(Items from a data source)
##########

AGORA2 Escherichia coli P0302308 1: Glycolysis/gluconeogenesis
Organism: Escherichia coli P0302308 1
33 reactions and 45 genes.

reaction | equation | compartment | EC | gene rule | PMID
6PHBG: 6-phospho-beta-glucosidase | H2O + Salicin 6-phosphate -> 2-(Hydroxymethyl)phenol + D-Glucose 6-phosphate | cytosol | 3.2.1.86 | ECP03023081_RS12190 or ECP03023081_RS19250 or ECP03023081_RS07055 | -
G6PI: alpha-D-Glucose 6-phosphate ketol-isomerase | D-Glucose 6-phosphate <-> beta-D-glucose 6-phosphate | cytosol | 5.3.1.9 | ECP03023081_RS25170 | -
G6PI3: beta-D-Glucose 6-phosphate ketol-isomerase | beta-D-glucose 6-phosphate <-> D-Fructose 6-phosphate | cytosol | 5.3.1.9 | ECP03023081_RS25170 | -
PFK: Phosphofructokinase | ATP + D-Fructose 6-phosphate -> ADP + D-Fructose 1,6-bisphosphate + H+ | cytosol | 2.7.1.11 | 1116153.3.2577_23.peg or 1116153.3.4868_22.peg | -
FBA: Fructose-Bisphosphate Aldolase | D-Fructose 1,6-bisphosphate <-> Dihydroxyacetone phosphate + Glyceraldehyde 3-phosphate | cytosol | 4.1.2.13 | 1116153.3.2975_4.peg or 1116153.3.3851_5.peg | -
TPI: Triose-Phosphate Isomerase | Dihydroxyacetone phosphate <-> Glyceraldehyde 3-phosphate | cytosol | 5.3.1.1 | 1116153.3.4872_45.peg | -
GAPD: Glyceraldehyde-3-Phosphate Dehydrogenase | Glyceraldehyde 3-phosphate + NAD+ + phosphate <-> 3-Phospho-D-glyceroyl phosphate + H+ + NADH | cytosol | 1.2.1.12, 1.2.1.59 | 1116153.3.2256_11.peg | -
ACYP: Acylphosphatase | 3-Phospho-D-glyceroyl phosphate + H2O -> 3-Phospho-D-glycerate + H+ + phosphate | cytosol | 3.6.1.7 | ECP03023081_RS09300 | -
PGK: Phosphoglycerate Kinase | 3-Phospho-D-glycerate + ATP <-> 3-Phospho-D-glyceroyl phosphate + ADP | cytosol | 2.7.2.3 | 1116153.3.3852_30.peg | -
PGM: Phosphoglycerate Mutase | D-Glycerate 2-phosphate <-> 3-Phospho-D-glycerate | cytosol | 5.4.2.1, 5.4.2.11, 5.4.2.12 | 1116153.3.1507_33.peg or 1116153.3.512_33.peg | -
FBP: Fructose-Bisphosphatase | D-Fructose 1,6-bisphosphate + H2O -> D-Fructose 6-phosphate + phosphate | cytosol | 3.1.3.11 | 1116153.3.332_8.peg or 1116153.3.3861_10.peg or 1116153.3.4878_10.peg | -
PGI: Glucose-6-Phosphate Isomerase | D-Glucose 6-phosphate <-> D-Fructose 6-phosphate | cytosol | 5.3.1.9 | 1116153.3.4980_27.peg | -
PGMT2: phosphoglucomutase | beta D-Glucose 1-phosphate <-> beta-D-glucose 6-phosphate | cytosol | 5.4.2.2 | ECP03023081_RS11040 | -
PGMT: Phosphoglucomutase | D-Glucose 1-phosphate <-> D-Glucose 6-phosphate | cytosol | 5.4.2.2, 5.4.2.5, 5.4.2.8 | ECP03023081_RS06300 | -
6PHBG2: Salicin 6 phosphate glucohydrolase | H2O + Salicin 6-phosphate -> 2-(Hydroxymethyl)phenol + beta-D-glucose 6-phosphate | cytosol | 3.2.1.86 | ECP03023081_RS18180 or (ECP03023081_RS12190 or ECP03023081_RS19250 or ECP03023081_RS07055) | -
AB6PGH: Arbutin 6-phosphate glucohydrolase | Arbutin 6-phosphate + H2O -> D-Glucose 6-phosphate + Hydroquinone | cytosol | 3.2.1.86 | ECP03023081_RS07055 or ECP03023081_RS19250 or ECP03023081_RS12190 | -
AB6PGH2: Arbutin 6-phosphate glucohydrolase | Arbutin 6-phosphate + H2O -> beta-D-glucose 6-phosphate + Hydroquinone | cytosol | 3.2.1.86 | ECP03023081_RS18180 or (ECP03023081_RS07055 or ECP03023081_RS19250 or ECP03023081_RS12190) | -
ACS: Acetyl Coenzyme A Synthetase | Acetate + ATP + CoA -> Acetyl-CoA + AMP + Diphosphate | cytosol | 6.2.1.1 | ECP03023081_RS25410 | -
PDHbr: pyruvate dehydrogenase (dihydrolipoamide) reversible | S-Acetyldihydrolipoamide + CoA <-> Acetyl-CoA + dihydrolipoamide | cytosol | 2.3.1.12 | ECP03023081_RS03200 | -
PDHc: pyruvate dehydrogenase (dihydrolipoamide dehydrogenase) | dihydrolipoamide + NAD+ -> H+ + lipoamide + NADH | cytosol | 1.8.1.4 | ECP03023081_RS03205 or ECP03023081_RS03205 or ECP03023081_RS04465 | -
ALCD2x: alcohol dehydrogenase (ethanol) | Ethanol + NAD+ <-> Acetaldehyde + H+ + NADH | cytosol | 1.1.1.1, 1.1.1.71 | ECP03023081_RS04595 or ECP03023081_RS26565 or ECP03023081_RS28445 or ECP03023081_RS24335 or ECP03023081_RS23665 or ECP03023081_RS11745 or ECP03023081_RS10620 or ECP03023081_RS01840 | -
BGLA1: 6-phospho-beta-glucosidase | 6-Phospho-beta-D-glucosyl-(1,4)-D-glucose + H2O -> D-Glucose 6-phosphate + D-glucose | cytosol | 3.2.1.86 | ECP03023081_RS12190 or ECP03023081_RS19250 or ECP03023081_RS07055 | -
GALM1r: aldose 1-epimerase (glucose), reversible | beta D-glucose <-> D-glucose | cytosol | 5.1.3.3 | ECP03023081_RS07615 or ECP03023081_RS24350 | -
HEX1: Hexokinase (D-Glucose:ATP) | ATP + D-glucose -> ADP + D-Glucose 6-phosphate + H+ | cytosol | 2.7.1.1, 2.7.1.2 | ECP03023081_RS16620 | -
ENO: Enolase | D-Glycerate 2-phosphate <-> H2O + Phosphoenolpyruvate | cytosol | 4.2.1.11 | 1116153.3.3686_3.peg | -
PYK: Pyruvate Kinase | ADP + H+ + Phosphoenolpyruvate -> ATP + Pyruvate | cytosol | 2.7.1.40 | 1116153.3.2529_36.peg or 1116153.3.2725_36.peg | -
LDH_L: L-Lactate Dehydrogenase | L-lactate + NAD+ <-> H+ + NADH + Pyruvate | cytosol | 1.1.1.27 | ECP03023081_RS06450 | -
PPS: phosphoenolpyruvate synthase | ATP + H2O + Pyruvate -> AMP + 2 H+ + Phosphoenolpyruvate + phosphate | cytosol | 2.7.9.2 | ECP03023081_RS12915 | -
FRUK: fructose-1-phosphate kinase | ATP + D-Fructose 1-phosphate -> ADP + D-Fructose 1,6-bisphosphate + H+ | cytosol | 2.7.1.56 | unknown gene and ECP03023081_RS15360 | -
G1PPi: Glucose-1-phosphatase, irreversible | D-Glucose 1-phosphate + H2O -> D-glucose + phosphate | cytosol | - | ECP03023081_RS09475 | -
GLGC: glucose-1-phosphate adenylyltransferase | ATP + D-Glucose 1-phosphate + H+ -> ADP alpha-D-glucoside(2-) + Diphosphate | cytosol | 2.7.7.27 | unknown gene and ECP03023081_RS22665 | -
HEXb: ATPD-glucose 6-phosphotransferase | ATP + beta D-glucose -> ADP + beta-D-glucose 6-phosphate + H+ | cytosol | 2.7.1.1 | ECP03023081_RS16620 | -
PFK_2: Phosphofructokinase | ATP + D-Tagatose 6-phosphate -> ADP + H+ + D-Tagatose 1,6-biphosphate | cytosol | 2.7.1.11 | (ECP03023081_RS15360 and unknown gene) or ECP03023081_RS24545 | -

##########

(What is required)
Among the lines above, find those carrying the word "Hydroquinone" and copy them out.

(Task solution)
AB6PGH: Arbutin 6-phosphate glucohydrolase | Arbutin 6-phosphate + H2O -> D-Glucose 6-phosphate + Hydroquinone | cytosol | 3.2.1.86 | ECP03023081_RS07055 or ECP03023081_RS19250 or ECP03023081_RS12190 | -
AB6PGH2: Arbutin 6-phosphate glucohydrolase | Arbutin 6-phosphate + H2O -> beta-D-glucose 6-phosphate + Hydroquinone | cytosol | 3.2.1.86 | ECP03023081_RS18180 or (ECP03023081_RS07055 or ECP03023081_RS19250 or ECP03023081_RS12190) | -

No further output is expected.